Professorale Propaganda
(Diane Keaton heeft niets met Professorale Propaganda te maken. Foto AP)
Dat de wetenschap, met name de gammawetenschap, wordt uitgewoond: ach, dat weten we al een tijdje. Maar het is nuttig als je af en toe weer eens met je neus op de feiten wordt gedrukt. Bijvoorbeeld als je noodgedwongen zoiets als een inaugurele rede bijwoont. Ik zal tijd en plaats met de mantel der liefde (en een zeker opportunisme) bedekken. Per slot is het slechts een symptoom van wat in de sociologie algemeen gebruik is. Het was een slaapverwekkend mengsel van beleidsjargon, verhullend taalgebruik en humanistisch-christelijke waardenleer.

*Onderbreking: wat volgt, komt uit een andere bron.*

A KEGG organism pathway
Organism: Tauraco erythrolophus (red-crested turaco) (Eukaryotes > Animals > Birds > other Neoaves)
Only part of this genome's gene assignments is listed here.

Reaction sequence 1:
Step 1: Glycerone phosphate <=> D-Glyceraldehyde 3-phosphate. D-Glyceraldehyde 3-phosphate <=> Glycerone phosphate (R01015, EC 5.3.1.1). Catalysed by triosephosphate isomerase (TIM): TPI1 (104371944).
Step 2: D-Glyceraldehyde 3-phosphate <=> 3-Phospho-D-glyceroyl phosphate. D-Glyceraldehyde 3-phosphate + Orthophosphate + NAD+ <=> 3-Phospho-D-glyceroyl phosphate + NADH + H+ (R01061, EC 1.2.1.12). Catalysed by glyceraldehyde 3-phosphate dehydrogenase (phosphorylating): GAPDH (104370779).
Step 3: 3-Phospho-D-glyceroyl phosphate <=> 3-Phospho-D-glycerate. ATP + 3-Phospho-D-glycerate <=> ADP + 3-Phospho-D-glyceroyl phosphate (R01512, EC 2.7.2.3). Catalysed by phosphoglycerate kinase: PGK1 (104381909).
Step 4: 3-Phospho-D-glycerate <=> 2-Phospho-D-glycerate. 2-Phospho-D-glycerate <=> 3-Phospho-D-glycerate (R01518, EC 5.4.2.11). Catalysed by 2,3-bisphosphoglycerate-dependent phosphoglycerate mutase: PGAM1 (104371150).
Step 5: 2-Phospho-D-glycerate <=> Phosphoenolpyruvate. 2-Phospho-D-glycerate <=> Phosphoenolpyruvate + H2O (R00658, EC 4.2.1.11). Catalysed by enolase 1/2/3: ENO2 (104375114), ENO1 (104375344); enolase 4: ENO4 (104370312).
Step 6: Phosphoenolpyruvate => Pyruvate. ATP + Pyruvate <=> ADP + Phosphoenolpyruvate (R00200, EC 2.7.1.40). Catalysed by pyruvate kinase: PKM (104381729).

Reaction sequence 2:
Step 1: D-Fructose 6-phosphate + D-Glyceraldehyde 3-phosphate <=> D-Erythrose 4-phosphate + D-Xylulose 5-phosphate (R01067, EC 2.2.1.1). Catalysed by transketolase: TKT (104373880).
Step 2: D-Erythrose 4-phosphate + D-Fructose 6-phosphate <=> Sedoheptulose 7-phosphate + D-Glyceraldehyde 3-phosphate. Sedoheptulose 7-phosphate + D-Glyceraldehyde 3-phosphate <=> D-Erythrose 4-phosphate + D-Fructose 6-phosphate (R08575, EC 2.2.1.2). Catalysed by transaldolase: TALDO1 (104373515).
Step 3: Sedoheptulose 7-phosphate + D-Glyceraldehyde 3-phosphate <=> D-Ribose 5-phosphate + D-Xylulose 5-phosphate (R01641, EC 2.2.1.1). Catalysed by transketolase: TKT.
Step 4: D-Xylulose 5-phosphate <=> D-Ribulose 5-phosphate. D-Ribulose 5-phosphate <=> D-Xylulose 5-phosphate (R01529, EC 5.1.3.1). Catalysed by ribulose-phosphate 3-epimerase: RPE (104383940).
Step 5: D-Ribulose 5-phosphate <=> D-Ribose 5-phosphate. D-Ribose 5-phosphate <=> D-Ribulose 5-phosphate (R01056, EC 5.3.1.6). Catalysed by ribose 5-phosphate isomerase A: RPIA (104370959).

Reaction sequence 3:
Step 1: 3-Phospho-D-glycerate <=> 3-Phosphonooxypyruvate. 3-Phospho-D-glycerate + NAD+ <=> 3-Phosphonooxypyruvate + NADH + H+ (R01513, EC 1.1.1.95). Catalysed by D-3-phosphoglycerate dehydrogenase / 2-oxoglutarate reductase: PHGDH (104378214).
Step 2: 3-Phosphonooxypyruvate <=> O-Phospho-L-serine. O-Phospho-L-serine + 2-Oxoglutarate <=> 3-Phosphonooxypyruvate + L-Glutamate (R04173, EC 2.6.1.52). Catalysed by phosphoserine aminotransferase: PSAT1 (104381145).
Step 3: O-Phospho-L-serine => L-Serine. O-Phospho-L-serine + H2O <=> L-Serine + Orthophosphate (R00582, EC 3.1.3.3). Catalysed by phosphoserine phosphatase: PSPH (104371203).

Reaction sequence 4:
Step 1: L-Glutamate => L-Glutamyl 5-phosphate. ATP + L-Glutamate <=> ADP + L-Glutamyl 5-phosphate (R00239, EC 2.7.2.11). Catalysed by delta-1-pyrroline-5-carboxylate synthetase: ALDH18A1 (104375512).
Step 2: L-Glutamyl 5-phosphate => L-Glutamate 5-semialdehyde. L-Glutamate 5-semialdehyde + Orthophosphate + NADP+ <=> L-Glutamyl 5-phosphate + NADPH + H+ (R03313, EC 1.2.1.41). Catalysed by delta-1-pyrroline-5-carboxylate synthetase: ALDH18A1.
Step 3: L-Glutamate 5-semialdehyde => (S)-1-Pyrroline-5-carboxylate. L-Glutamate 5-semialdehyde <=> (S)-1-Pyrroline-5-carboxylate + H2O (R03314). Non-enzymatic.
Step 4: (S)-1-Pyrroline-5-carboxylate => L-Proline. L-Proline + NADP+ <=> (S)-1-Pyrroline-5-carboxylate + NADPH + H+ (R01251, EC 1.5.1.2). Catalysed by pyrroline-5-carboxylate reductase: PYCR1 (104370757), PYCR3 (104375642).

Reaction sequence 5:
Step 1: L-Serine + L-Homocysteine => L-Cystathionine. L-Serine + L-Homocysteine <=> L-Cystathionine + H2O (R01290, EC 4.2.1.22). Catalysed by cystathionine beta-synthase: 104370064, 104382958.
Step 2: L-Cystathionine => L-Cysteine. L-Cystathionine + H2O <=> L-Cysteine + Ammonia + 2-Oxobutanoate (R01001, EC 4.4.1.1). Catalysed by cystathionine gamma-lyase: CTH (104374318).

Reaction sequence 6:
Step 1: Ammonia => Carbamoyl phosphate. 2 ATP + Ammonia + CO2 + H2O <=> 2 ADP + Orthophosphate + Carbamoyl phosphate (R00149, EC 6.3.4.16). Catalysed by carbamoyl-phosphate synthase (ammonia): CPS1 (104379491).
Step 2: Carbamoyl phosphate + L-Ornithine => L-Citrulline. Carbamoyl phosphate + L-Ornithine <=> Orthophosphate + L-Citrulline (R01398, EC 2.1.3.3). Catalysed by ornithine carbamoyltransferase: OTC (104376306).
Step 3: L-Citrulline + L-Aspartate => N-(L-Arginino)succinate. ATP + L-Citrulline + L-Aspartate <=> AMP + Diphosphate + N-(L-Arginino)succinate (R01954, EC 6.3.4.5). Catalysed by argininosuccinate synthase: ASS1 (104382907).
Step 4: N-(L-Arginino)succinate => L-Arginine + Fumarate. Reaction R01086. No gene of this genome is placed on this step.
Step 5: L-Arginine => L-Ornithine + Urea. L-Arginine + H2O <=> L-Ornithine + Urea (R00551, EC 3.5.3.1). Catalysed by arginase: ARG2 (104370732).

Reaction sequence 7:
Step 1: Oxaloacetate + Acetyl-CoA => Citrate. Reaction R00351. No gene of this genome is placed on this step.
Step 2: Citrate => Isocitrate. Citrate <=> cis-Aconitate + H2O (R01325, EC 4.2.1.3). Catalysed by aconitate hydratase: ACO1 (104380256), ACO2 (104383064). Then: Isocitrate <=> cis-Aconitate + H2O (R01900, EC 4.2.1.3). Catalysed by aconitate hydratase: ACO1, ACO2. Alternatively: Citrate <=> Isocitrate (R01324, EC 4.2.1.3). Catalysed by aconitate hydratase: ACO1, ACO2.
Step 3: Isocitrate => 2-Oxoglutarate. Isocitrate + NADP+ <=> Oxalosuccinate + NADPH + H+ (R01899, EC 1.1.1.42). Catalysed by isocitrate dehydrogenase: IDH1 (104370513), IDH2 (104382990). Then: Oxalosuccinate <=> 2-Oxoglutarate + CO2 (R00268, EC 1.1.1.42). Catalysed by isocitrate dehydrogenase: IDH1, IDH2. Alternatively: Isocitrate + NADP+ <=> 2-Oxoglutarate + CO2 + NADPH + H+ (R00267, EC 1.1.1.42). Catalysed by isocitrate dehydrogenase: IDH1, IDH2. Alternatively: Isocitrate + NAD+ <=> 2-Oxoglutarate + CO2 + NADH + H+ (R00709, EC 1.1.1.41). Catalysed by isocitrate dehydrogenase (NAD+): IDH3A (104370613).

Further reactions:
- 3-Methyl-2-oxobutanoic acid <=> L-Valine. L-Valine + 2-Oxoglutarate <=> 3-Methyl-2-oxobutanoic acid + L-Glutamate (R01214, EC 2.6.1.42). Catalysed by branched-chain amino acid aminotransferase: BCAT1 (104369902).
- (S)-3-Methyl-2-oxopentanoic acid <=> L-Isoleucine. L-Isoleucine + 2-Oxoglutarate <=> (S)-3-Methyl-2-oxopentanoic acid + L-Glutamate (R02199, EC 2.6.1.42). Catalysed by branched-chain amino acid aminotransferase: BCAT1.
- L-Homocysteine => L-Methionine. 5-Methyltetrahydrofolate + L-Homocysteine <=> Tetrahydrofolate + L-Methionine (R00946, EC 2.1.1.13). Catalysed by 5-methyltetrahydrofolate--homocysteine methyltransferase: MTR (104374245).
- L-Threonine => 2-Oxobutanoate. L-Threonine <=> 2-Oxobutanoate + Ammonia (R00996, EC 4.3.1.19). Catalysed by threonine dehydratase: 104379439.
- L-Methionine => S-Adenosyl-L-methionine. Orthophosphate + Diphosphate + S-Adenosyl-L-methionine <=> ATP + L-Methionine + H2O (R00177, EC 2.5.1.6). Catalysed by S-adenosylmethionine synthetase: MAT1A (104370835), 104374128, MAT2B (104375574).
- N-Acetylornithine => L-Ornithine. N-Acetylornithine + H2O <=> Acetate + L-Ornithine (R00669, EC 3.5.1.14). Catalysed by aminoacylase: ACY1 (104383738).
- D-Fructose 6-phosphate <=> D-Fructose 1,6-bisphosphate. ATP + D-Fructose 6-phosphate <=> ADP + D-Fructose 1,6-bisphosphate (R00756, EC 2.7.1.11). Catalysed by 6-phosphofructokinase 1: PFKP (104374561).
- D-Fructose 1,6-bisphosphate <=> D-Glyceraldehyde 3-phosphate. D-Fructose 1,6-bisphosphate <=> Glycerone phosphate + D-Glyceraldehyde 3-phosphate (R01068, EC 4.1.2.13). Catalysed by fructose-bisphosphate aldolase, class I: ALDOB (104375378), ALDOC (104382543).
- Phenylpyruvate => L-Phenylalanine. L-Phenylalanine + 2-Oxoglutarate <=> Phenylpyruvate + L-Glutamate (R00694, EC 2.6.1.1). Catalysed by aspartate aminotransferase, cytoplasmic: GOT1 (104379875); aspartate aminotransferase, mitochondrial: GOT2 (104370410).
- 3-(4-Hydroxyphenyl)pyruvate => L-Tyrosine. L-Tyrosine + 2-Oxoglutarate <=> 3-(4-Hydroxyphenyl)pyruvate + L-Glutamate (R00734, EC 2.6.1.1). Catalysed by aspartate aminotransferase, cytoplasmic: GOT1; aspartate aminotransferase, mitochondrial: GOT2.
- D-Ribose 5-phosphate => 5-Phospho-alpha-D-ribose 1-diphosphate. ATP + D-Ribose 5-phosphate <=> AMP + 5-Phospho-alpha-D-ribose 1-diphosphate (R01049, EC 2.7.6.1). Catalysed by ribose-phosphate pyrophosphokinase: PRPS2 (104378578).
- L-Aspartate <=> Oxaloacetate. L-Aspartate + 2-Oxoglutarate <=> Oxaloacetate + L-Glutamate (R00355, EC 2.6.1.1). Catalysed by aspartate aminotransferase, cytoplasmic: GOT1; aspartate aminotransferase, mitochondrial: GOT2.
- L-Aspartate => L-Asparagine. ATP + L-Aspartate + L-Glutamine + H2O <=> AMP + Diphosphate + L-Asparagine + L-Glutamate (R00578, EC 6.3.5.4). Catalysed by asparagine synthase (glutamine-hydrolysing): ASNS (104379677).
- L-Glutamate => L-Glutamine. ATP + L-Glutamate + Ammonia <=> ADP + Orthophosphate + L-Glutamine (R00253, EC 6.3.1.2). Catalysed by glutamine synthetase: GLUL (104383387), 104383655.
- Glycine <=> L-Serine. 5,10-Methylenetetrahydrofolate + Glycine + H2O <=> Tetrahydrofolate + L-Serine (R00945, EC 2.1.2.1). Catalysed by glycine hydroxymethyltransferase: SHMT1 (104379664), SHMT2 (104381985).
- L-Serine => Pyruvate. L-Serine <=> Pyruvate + Ammonia (R00220, EC 4.3.1.19). Catalysed by threonine dehydratase: 104379439.
- 2-Oxoglutarate <=> L-Glutamate. L-Alanine + 2-Oxoglutarate <=> Pyruvate + L-Glutamate (R00258, EC 2.6.1.2). Catalysed by alanine transaminase: GPT2 (104370356).
- (S)-1-Pyrroline-5-carboxylate => L-Proline. L-Proline + NAD+ <=> (S)-1-Pyrroline-5-carboxylate + NADH + H+ (R01248, EC 1.5.1.2). Catalysed by pyrroline-5-carboxylate reductase: PYCR1, PYCR3.
- L-Leucine <=> 4-Methyl-2-oxopentanoate. L-Leucine + 2-Oxoglutarate <=> 4-Methyl-2-oxopentanoate + L-Glutamate (R01090, EC 2.6.1.42). Catalysed by branched-chain amino acid aminotransferase: BCAT1.

This pathway is Biosynthesis of amino acids - Tauraco erythrolophus (red-crested turaco).
KEGG pathway teo01230
Class: Pathway map

Modules complete in this genome:
- Serine biosynthesis, glycerate-3P => serine (M00020)
- Cysteine biosynthesis, homocysteine + serine => cysteine (M00338)
- Glycolysis, core module involving three-carbon compounds (M00002)
- PRPP biosynthesis, ribose-5P => PRPP (M00005)
- Pentose phosphate pathway, non-oxidative phase, fructose-6P => ribose-5P (M00007)
- Proline biosynthesis, glutamate => proline (M00015)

Het onderwerp was hongersnood. Oh nee, sorry, “ongelijkheid in voedingszekerheid”. En dat in het Engels natuurlijk, maar dat zal ik u besparen. En op wereldschaal, want het is verplicht dat wij hier wetenschap (en politiek) bedrijven voor de armen, onderdrukten en achtergestelden van de hele wereld. Er wordt al “sociologisch onderzoek” naar deze ongelijkheid gedaan maar duidelijk nog niet genoeg als we een dergelijke rede als agenda-bepalend mogen opvatten.
Maar waarom onderzoek? Hongersnood is een vrij simpel vast te stellen zaak. En op zichzelf genomen op een vrij simpele manier te bestrijden. Het is dan ook geen wonder dat deze rede een nog hoger percentage ingetrapte open deuren bevatte dan het gemiddelde sociologische werk.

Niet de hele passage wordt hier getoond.